Green infrastructure (GI) has emerged as a powerful tool to mitigate the risks posed by stormwater in a decentralized manner. There are many ways to plan, design, and even define green infrastructure. While it can be used to deliver a wide variety of benefits, such as providing shade on hot days, or green spaces for communities to recreate, green infrastructure is most commonly defined as a tool for stormwater management, slowing down stormwater so that load on sewer systems is reduced. GI has potential to both mitigate flood risk and reduce combined sewer overflows. However, the latter use is usually given much more importance, driving how green infrastructure is designed and in what parts of the city it will be prioritized.
Funded by the Kresge Foundation, the Environmental Justice of Urban Flood Risk and Green Infrastructure Solutions project co-led by the Urban Systems Lab aims to better understand distributional environmental justice considerations related to climate change risks and urban flooding in vulnerable communities across the U.S.
Syracuse is located in Onondaga County, New York along the shore of Onondaga Lake.
With 142,749 inhabitants, it is the 5th most populated city in the state. It has 51,925 buildings, and 468.5 miles of roads.
Syracuse faces important challenges due to its proximity to water bodies, its topography, and the accumulation of impervious surfaces due to urbanization.
First, flash flooding is a recurrent problem because the city lies within a valley that feeds runoff to Onondaga Creek and Harbor Brook, often causing damage to homes and infrastructure, and the loss of human life. The impact of flooding in Syracuse may be disproportionate on certain communities. As part of our work, a parallel study observed that the areas which experience the most flooding are also inhabited by more vulnerable populations, as well as communities of color (1).
Second, the center of the city has a combined sewer that discharges into Onondaga Creek and Harbor Brook. Until recently, Syracuse’s CSO discharges were an important problem for the water quality of Lake Onondaga. However, the implementation of green infrastructure has improved the water quality of the lake considerably (2).
Understanding the distributional injustice of flood risk in Syracuse requires a look into the past. Syracuse is one of the cities that was assessed by the Home Owners’ Loan Corporation (HOLC - a federally backed corporation) during the 1930s and 1940s. The goal of this assessment was to map the financial security of providing mortgages in several American cities. Neighborhoods were graded in four categories (A, B, C and D), where A implied a minimal risk for investors and D, colored red, implied a “Hazardous” risk. Loaners were recommended to refuse providing mortgages in these redlined neighborhoods.
Race, ethnicity, and class played a key role in the classifications made by HOLC. “Green” neighborhoods rated with an A were inhabited by white and wealthy residents, while redlined neighborhoods were predominantly African American and European immigrant communities.

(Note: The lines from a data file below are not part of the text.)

γ-glutamyl cycle (plant pathway)

Organism: Zea mays Ki11
Source: MaizeGDB_E2P2_Ki11 E2P2 pathway table (computationally predicted pathway/genome database)

Identifier: PWYQT-4470
Synonyms: glutathione metabolism; GSH metabolism
Pathway class: γ-Glutamyl Cycles
Linked pathways: glutathione -> glutathione biosynthesis
Evidence in the reference record: experimental
References: PMID 16660609, 7937837, 1112810, 18768907

Summary (from the reference record of this pathway):
General background: Glutathione plays many important roles in plants. It helps maintain redox homeostasis, protects against photosynthetically-generated hydrogen peroxide, aids in the sequestration of xenobiotics and heavy metals, participates in cell cycle regulation, and contributes to the amino acid pools [PMID 18768907]. There is evidence that plants and animals share many similar enzymes involved in glutathione metabolism, however, they appear to employ these enzymes differently [PMID 18768907].

About the pathway: This pathway was identified in plants many years after the discovery of the γ-glutamyl cycle pathway. There are a few important differences that distinguish this pathway. First of all, it appears to occur within the cell and may not require the import of compounds from the extracellular space. Second, the γ-glutamyl cyclotransferase(s) in the plant pathway seem to act directly on glutathione, γ-glutamylcysteine, or other γ-glutamyl conjugates, so it does not require the activity of γ-glutamyl transpeptidases [PMID 18768907]. Glutathione is likely to be the primary target of GGC activity in Arabidopsis because γ-glutamylcysteine is present at much lower levels in cells and its concentration does not seem to strongly affect 5OP synthesis [PMID 18768907].

Many of the later steps of the pathway are conserved between the γ-glutamyl cycle variant and this pathway.

First, 5-oxoprolinase (5OPase) produces 5-oxoproline [PMID 18768907]. Similar experiments from other plants also confirm the presence of these enzymatic activities [PMID 7445678] [PMID 16660609] [PMID 11302195]. The final steps to close the cycle are carried out by glutamate-cysteine ligase and glutathione-synthase. The formation of the amide linkage between cysteine and glutamate is catalyzed by the glutamate-cysteine ligase; the reaction has been regarded as rate-limiting step in the formation of glutathione and was characterized in Arabidopsis thaliana [PMID 1112810] [PMID 7937837]. Glutathione synthetase is a physiological dimer and catalyzes the ATP-dependent conversion of L-γ-glutamylcysteine to glutathione. The enzyme has been found and characterized in Arabidopsis confirming its molecular function by recombinant expressed protein and functional complementation of glutathione synthase deficient heterologous organisms [PMID 8612643] [PMID 8914526] [PMID 15302873].

Interestingly, this pathway, and more specifically, 5OP, may be a significant contributor to glutamate pools in the leaves, flowers, and siliques (but not roots) of Arabidopsis plants [PMID 18768907].

Reaction steps:
1. glutathione => 5-oxo-L-proline + L-cysteinylglycine (RXNQT-4304)
   no enzyme is linked to this step in the database
   follows step 5
2. L-cysteinylglycine + H2O => L-cysteine + glycine (EC 3.4.13.18; RXN-6622)
   no enzyme is linked to this step in the database
3. 5-oxo-L-proline + 2 H2O + ATP => H+ + L-glutamate + phosphate + ADP (EC 3.5.2.9; 5-OXOPROLINASE-ATP-HYDROLYSING-RXN)
   enzyme: 5-oxoprolinase (ATP-hydrolyzing), encoded by Zm00030ab021010
   follows step 1, 7
4. L-glutamate + L-cysteine + ATP => γ-L-glutamyl-L-cysteine + ADP + phosphate + H+ (EC 6.3.2.2; GLUTCYSLIG-RXN)
   enzyme: glutamate--cysteine ligase, encoded by Zm00030ab206350, Zm00030ab237180, Zm00030ab265960, Zm00030ab357630
   follows step 2
5. glycine + γ-L-glutamyl-L-cysteine + ATP => glutathione + ADP + phosphate + H+ (EC 6.3.2.3; GLUTATHIONE-SYN-RXN)
   enzyme: glutathione synthase, encoded by Zm00030ab115330, Zm00030ab115560, Zm00030ab115580, Zm00030ab137770, Zm00030ab289810, Zm00030ab441990, Zm00030ab442020, Zm00030ab442040, Zm00030ab442070, Zm00030ab445080
6. glutathione => γ-L-glutamyl-L-cysteine (RXNQT-4306)
   no enzyme is linked to this step in the database
7. γ-L-glutamyl-L-cysteine => 5-oxo-L-proline (RXNQT-4305)
   no enzyme is linked to this step in the database

Genes (15): Zm00030ab021010, Zm00030ab206350, Zm00030ab237180, Zm00030ab265960, Zm00030ab357630, Zm00030ab115330, Zm00030ab115560, Zm00030ab115580, Zm00030ab137770, Zm00030ab289810, Zm00030ab441990, Zm00030ab442020, Zm00030ab442040, Zm00030ab442070, Zm00030ab445080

The process of redlining had dire consequences. While people living in neighborhoods graded D were unable to access loans and homeownership, capital and investment was directed towards wealthier, white areas.
Click here for an interactive map of Syracuse's redlined neighborhoods:
Although currently not in practice and illegal, the legacy of segregating policies like redlining is still visible today. Most communities that are predominantly Black or African American are located in areas of the city that were graded with a C or a D.

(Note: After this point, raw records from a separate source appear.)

Phytohormone action > abscisic acid > perception and signalling > receptor activities > plasma membrane-localized receptor (GTG)
Triticum turgidum, MapMan bin assignment (PLAZA 5.0)

Identifier: 11.1.2.1.4
Parent terms: is a Phytohormone action > abscisic acid > perception and signalling > receptor activities

Genes assigned to this bin (2):
- TRITD2Av1G252850
- TRITD2Bv1G214280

Click here for a report on the current segregation in redlined US cities:
Correlation Between Poverty and Race in Syracuse
In addition, poverty and race overlap across Syracuse. Areas with a higher poverty rate tend to overlap with higher proportions of BIPOC residents. In 2010, Syracuse was ranked the 9th most segregated city in the U.S. Given the disproportionate distribution of flood risk and the legacy of segregation in the city, ensuring that climate adaptation measures benefit those most in need is crucial.

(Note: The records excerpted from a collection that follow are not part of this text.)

Pathway: Glycerolipid metabolism - Rhynchophorus ferrugineus (red palm weevil)
KEGG pathway rfg00561
Organism: Rhynchophorus ferrugineus (red palm weevil) (Eukaryotes > Animals > Insects > Coleoptera)
Class: Metabolism > Lipid metabolism

## Triacylglycerol biosynthesis (module M00089, complete in this genome)
Step 1: sn-Glycerol 3-phosphate => 1-Acyl-sn-glycerol 3-phosphate. sn-Glycerol 3-phosphate + Acyl-CoA <=> 1-Acyl-sn-glycerol 3-phosphate + CoA (R00851, EC 2.3.1.15). Catalysed by glycerol-3-phosphate O-acyltransferase 1/2: mino (143199370).
Step 2: 1-Acyl-sn-glycerol 3-phosphate => Phosphatidate. Phosphatidate + CoA <=> 1-Acyl-sn-glycerol 3-phosphate + Acyl-CoA (R02241, EC 2.3.1.51). Catalysed by lysophosphatidate acyltransferase: Agpat1 (143202316); lysocardiolipin and lysophospholipid acyltransferase: 143193902; lysophospholipid acyltransferase 1/2: oys (143199675); lysophosphatidic acid acyltransferase / lysophosphatidylinositol acyltransferase: 143202942.
Step 3: Phosphatidate => 1,2-Diacyl-sn-glycerol. Phosphatidate + H2O <=> 1,2-Diacyl-sn-glycerol + Orthophosphate (R02239, EC 3.1.3.4). Catalysed by phosphatidate phosphatase LPIN: Lpin (143196465); diacylglycerol diphosphate phosphatase / phosphatidate phosphatase: 143195582.
Step 4: 1,2-Diacyl-sn-glycerol => Triacylglycerol. Triacylglycerol + CoA <=> 1,2-Diacyl-sn-glycerol + Acyl-CoA (R02251, EC 2.3.1.20). Catalysed by diacylglycerol O-acyltransferase 1: mdy (143193372).

## Acylglycerol degradation (module M00098, complete in this genome)
Step 1: Triacylglycerol => 1,2-Diacyl-sn-glycerol. Triacylglycerol + H2O <=> 1,2-Diacyl-sn-glycerol + Fatty acid (R02250, EC 3.1.1.3). Catalysed by patatin-like phospholipase domain-containing protein 2: bmm (143204645).
Step 2: 1,2-Diacyl-sn-glycerol => 1-Acylglycerol. 1,2-Diacyl-sn-glycerol + H2O <=> 1-Acylglycerol + Fatty acid (R02687, EC 3.1.1.3). Catalysed by patatin-like phospholipase domain-containing protein 2: bmm.
Step 3: 1-Acylglycerol => Glycerol. 1-Acylglycerol + H2O <=> Glycerol + Fatty acid (R01351, EC 3.1.1.23). Catalysed by abhydrolase domain-containing protein 16A: 143204265.

## Further reactions
1-Acylglycerol => 1-Acyl-sn-glycerol 3-phosphate. ATP + 1-Acylglycerol <=> ADP + 1-Acyl-sn-glycerol 3-phosphate (R02757, EC 2.7.1.94). Catalysed by acylglycerol kinase: Mulk (143205076).
1-Acylglycerol => 1,2-Diacyl-sn-glycerol. Acyl-CoA + 1-Acylglycerol <=> CoA + 1,2-Diacyl-sn-glycerol (R03755, EC 2.3.1.22). Catalysed by 2-acylglycerol O-acyltransferase 2: 143195443; DGAT1/2-independent enzyme synthesizing storage lipids: 143201473.
1,2-Diacyl-sn-glycerol => Phosphatidate. ATP + 1,2-Diacyl-sn-glycerol <=> ADP + Phosphatidate (R02240, EC 2.7.1.107). Catalysed by diacylglycerol kinase (ATP): rdgA (143196597).
1-Acylglycerol => 1,2-Diacyl-sn-glycerol. 2,3-Dehydroacyl-CoA + 1-Acylglycerol <=> CoA + 1,2-Diacyl-sn-glycerol (R03756, EC 2.3.1.22). Catalysed by 2-acylglycerol O-acyltransferase 2: 143195443; DGAT1/2-independent enzyme synthesizing storage lipids: 143201473.
Glycerol <=> D-Glyceraldehyde. Glycerol + NAD+ <=> D-Glyceraldehyde + NADH + H+ (R01036, EC 1.1.1.21). Catalysed by aldehyde reductase: 143191616.
D-Glyceraldehyde <=> D-Glycerate. D-Glyceraldehyde + NAD+ + H2O <=> D-Glycerate + NADH + H+ (R01752, EC 1.2.1.3). Catalysed by aldehyde dehydrogenase (NAD+): 143195058, 143199983, 143203973; aldehyde dehydrogenase family 7 member A1: Aldh7A1 (143191175).
D-Glycerate => 2-Phospho-D-glycerate. D-Glycerate + ATP <=> 2-Phospho-D-glycerate + ADP (R08572, EC 2.7.1.165). Catalysed by glycerate 2-kinase: 143190615.
Glycerol <=> D-Glyceraldehyde. Glycerol + NADP+ <=> D-Glyceraldehyde + NADPH + H+ (R01041, EC 1.1.1.21). Catalysed by aldehyde reductase: 143191616.

## Modules complete in this genome
Acylglycerol degradation (M00098)
Triacylglycerol biosynthesis (M00089)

Predominantly Black communities in Syracuse, which overlap with formerly redlined neighborhoods, are also located in the lowest lying areas of the city, by the Onondaga Creek. Looking at these two maps, the link between legacies of segregation and current flood risk is clear.
Since 2009, the County has installed hundreds of green infrastructure interventions to address the city’s water quality challenges through a program called the Save The Rain Program (2). Focused on mitigating the impact of the city’s Combined Sewer System on aquatic ecosystems like Lake Onondaga, green infrastructure has been consistently placed in locations within its CSO area.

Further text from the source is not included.